Aron Zinshtein is known not only as a talented painter but also as a graphic artist: apart from the hundreds of etchings and linocut prints he designed a great number of publications for books by Shakespeare, Dostoyevsky and Bulat Okudzhava. Gouache pictures by Zinshtein as well as his paintings and graphics are often comparable to the children’s drawings that he collects by swapping them for something from little genii. They look very harmonious on the walls of his workshop. 
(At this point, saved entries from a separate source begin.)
bin_41 (hariszaf/microbetag): Carbohydrates and related molecules
Organism: an organism or community that the file does not name
8 reactions and 7 genes.
The model file names no subsystems; reactions are grouped by the subsystem or pathway that their identifiers have in BiGG, VMH, KEGG or MetaCyc.

- L-Arabinose + H+ + NADPH <-> L Arabinitol + NADP+ in the cytosol. Arabinose reductase (EC 1.1.1.2, 1.1.1.21), encoded by bin_41_peg_1982.
- Cellobiose + H2O -> 2 D-Glucose in the extracellular space. Beta glucosidase  cellobiose (EC 3.2.1.21, 3.2.1.74), encoded by bin_41_peg_1458.
- D-Glucarate -> 5 Dehydro 4 deoxy D glucarate + H2O in the cytosol. Glucarate dehydratase (EC 4.2.1.40), encoded by bin_41_peg_7956.
- 5 Dehydro 4 deoxy D glucarate -> 2 Hydroxy 3 oxopropanoate + Pyruvate in the cytosol. 5 dehydro 4 deoxyglucarate aldolase (EC 4.1.2.20), no gene assigned.
- (R)-Glycerate + NAD+ <-> 2 Hydroxy 3 oxopropanoate + H+ + NADH in the cytosol. 2 hydroxy 3 oxopropionate reductase  NAD (EC 1.1.1.60), no gene assigned.
- 2 Glyoxylate + H+ -> 2 Hydroxy 3 oxopropanoate + CO2 in the cytosol. Glyoxalate carboligase (EC 4.1.1.47), encoded by bin_41_peg_2840.
- Alpha L Arabinan + 3 H2O -> 3 L-Arabinose in the extracellular space. Alpha N arabinofuranosidase, encoded by bin_41_peg_5908 or bin_41_peg_6082.
- Dextrin + 2 H2O -> 2 D-Glucose in the cytosol. Maltodextrin glucosidase  dextrin, encoded by bin_41_peg_351.
288. omega-3 desaturase (18:3(9Z,12Z,15Z)/16:0) (MGDG)
   O2 + 4 Nicotinamide adenine dinucleotide phosphate - reduced + Oxidized ferredoxin + Monogalactosyldiacylglycerol (1-(9Z,12Z)-octadecadienoyl,2-hexadecanoyl, 18:2(9Z,12Z)/16:0) -> Monogalactosyldiacylglycerol (1-(9Z,12Z,15Z)-octadecatrienoyl,2-hexadecanoyl, 18:3(9Z,12Z,15Z)/16:0) + 2 H2O + Reduced ferredoxin + 4 Nicotinamide adenine dinucleotide phosphate  (chloroplast)
   Genes: (CRv4_Au5.s1.g1737.t1 and CRv4_Au5.s16.g6229.t1) or (CRv4_Au5.s1.g1737.t1 and CRv4_Au5.s17.g7064.t1) or (CRv4_Au5.s1.g1737.t1 and CRv4_Au5.s3.g10824.t1) or (CRv4_Au5.s1.g1737.t1 and CRv4_Au5.s6.g13523.t1) or (CRv4_Au5.s1.g1737.t1 and CRv4_Au5.s7.g14133.t1)

289. omega-6 desaturase (18:2(9Z,12Z)/16:0) (DGDG)
   O2 + 4 Nicotinamide adenine dinucleotide phosphate - reduced + Oxidized ferredoxin + Digalactosyldiacylglycerol (1-(9Z)-octadecenoyl,2-hexadecanoyl, 18:1(9Z)/16:0) -> Reduced ferredoxin + 2 H2O + Digalactosyldiacylglycerol (1-(9Z,12Z)-octadecadienoyl,2-hexadecanoyl, 18:2(9Z,12Z)/16:0) + 4 Nicotinamide adenine dinucleotide phosphate  (chloroplast)
   Genes: (CRv4_Au5.s13.g4871.t1 and CRv4_Au5.s16.g6229.t1) or (CRv4_Au5.s13.g4871.t1 and CRv4_Au5.s17.g7064.t1) or (CRv4_Au5.s13.g4871.t1 and CRv4_Au5.s3.g10824.t1) or (CRv4_Au5.s13.g4871.t1 and CRv4_Au5.s6.g13523.t1) or (CRv4_Au5.s13.g4871.t1 and CRv4_Au5.s7.g14133.t1)

290. digalatcosyldiacylglycerol palmitate delta7-desaturase (18:2(9Z,12Z)/16:1(7Z))
   O2 + 4 Nicotinamide adenine dinucleotide phosphate - reduced + Oxidized ferredoxin + Digalactosyldiacylglycerol (1-(9Z,12Z)-octadecadienoyl,2-hexadecanoyl, 18:2(9Z,12Z)/16:0) -> Digalactosyldiacylglycerol (1-(9Z,12Z)-octadecadienoyl,2-(7Z)-hexadecenoyl, 18:2(9Z,12Z)/16:1(7Z)) + 2 H2O + Reduced ferredoxin + 4 Nicotinamide adenine dinucleotide phosphate  (chloroplast)
   Genes: (CRv4_Au5.s13.g4871.t1 and CRv4_Au5.s16.g6229.t1) or (CRv4_Au5.s13.g4871.t1 and CRv4_Au5.s17.g7064.t1) or (CRv4_Au5.s13.g4871.t1 and CRv4_Au5.s3.g10824.t1) or (CRv4_Au5.s13.g4871.t1 and CRv4_Au5.s6.g13523.t1) or (CRv4_Au5.s13.g4871.t1 and CRv4_Au5.s7.g14133.t1) or (CRv4_Au5.s9.g15418.t1 and CRv4_Au5.s16.g6229.t1) or (CRv4_Au5.s9.g15418.t1 and CRv4_Au5.s17.g7064.t1) or (CRv4_Au5.s9.g15418.t1 and CRv4_Au5.s3.g10824.t1) or (CRv4_Au5.s9.g15418.t1 and CRv4_Au5.s6.g13523.t1) or (CRv4_Au5.s9.g15418.t1 and CRv4_Au5.s7.g14133.t1)

291. digalactosyl-diacylglycerol galactohydrolase (18:2(9Z,12Z)/16:0)
   H2O + Digalactosyldiacylglycerol (1-(9Z,12Z)-octadecadienoyl,2-hexadecanoyl, 18:2(9Z,12Z)/16:0) -> D-Galactose + Monogalactosyldiacylglycerol (1-(9Z,12Z)-octadecadienoyl,2-hexadecanoyl, 18:2(9Z,12Z)/16:0)  (chloroplast)
   Genes: CRv4_Au5.s1.g1496.t1

292. omega-3 desaturase (18:3(9Z,12Z,15Z)/16:0) (DGDG)
   O2 + 4 Nicotinamide adenine dinucleotide phosphate - reduced + Oxidized ferredoxin + Digalactosyldiacylglycerol (1-(9Z,12Z)-octadecadienoyl,2-hexadecanoyl, 18:2(9Z,12Z)/16:0) -> Digalactosyldiacylglycerol (1-(9Z,12Z,15Z)-octadecatrienoyl,2-hexadecanoyl, 18:3(9Z,12Z,15Z)/16:0) + 2 H2O + Reduced ferredoxin + 4 Nicotinamide adenine dinucleotide phosphate  (chloroplast)
   Genes: (CRv4_Au5.s1.g1737.t1 and CRv4_Au5.s16.g6229.t1) or (CRv4_Au5.s1.g1737.t1 and CRv4_Au5.s17.g7064.t1) or (CRv4_Au5.s1.g1737.t1 and CRv4_Au5.s3.g10824.t1) or (CRv4_Au5.s1.g1737.t1 and CRv4_Au5.s6.g13523.t1) or (CRv4_Au5.s1.g1737.t1 and CRv4_Au5.s7.g14133.t1)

Zinshtein works in a pronounced, expressive manner. His works always demonstrate motion, vitality and irony. This cheerful spirit is what distinguishes Zinshtein’s style from the German or American expressionism. The artist hardly ever paints from nature. Instead he makes numerous sketches and arranges them into albums. Later, he recreates those drawings in colour on canvas or paper. Zinshtein’s subjects are the most diverse and simple — they are prompted by life itself. These are people who hurry along the city streets and are carried by underground trains. One can spot the artist’s fondness for city celebrations, sport festivals and spectacular events: parades, fireworks and football. The artist singles out many typical gestures and postures and, at the same time, analyzes the crowd as one plastic whole.

 Aron Zinshtein was always a long distance away from all the possible “left” and “right” movements in art. He wasn’t recognized by both — Soviet official art and non-conformist artists. He values frankness and freedom in art. Zinshtein confesses, ‘I am a naïve artist, I can depict everything’.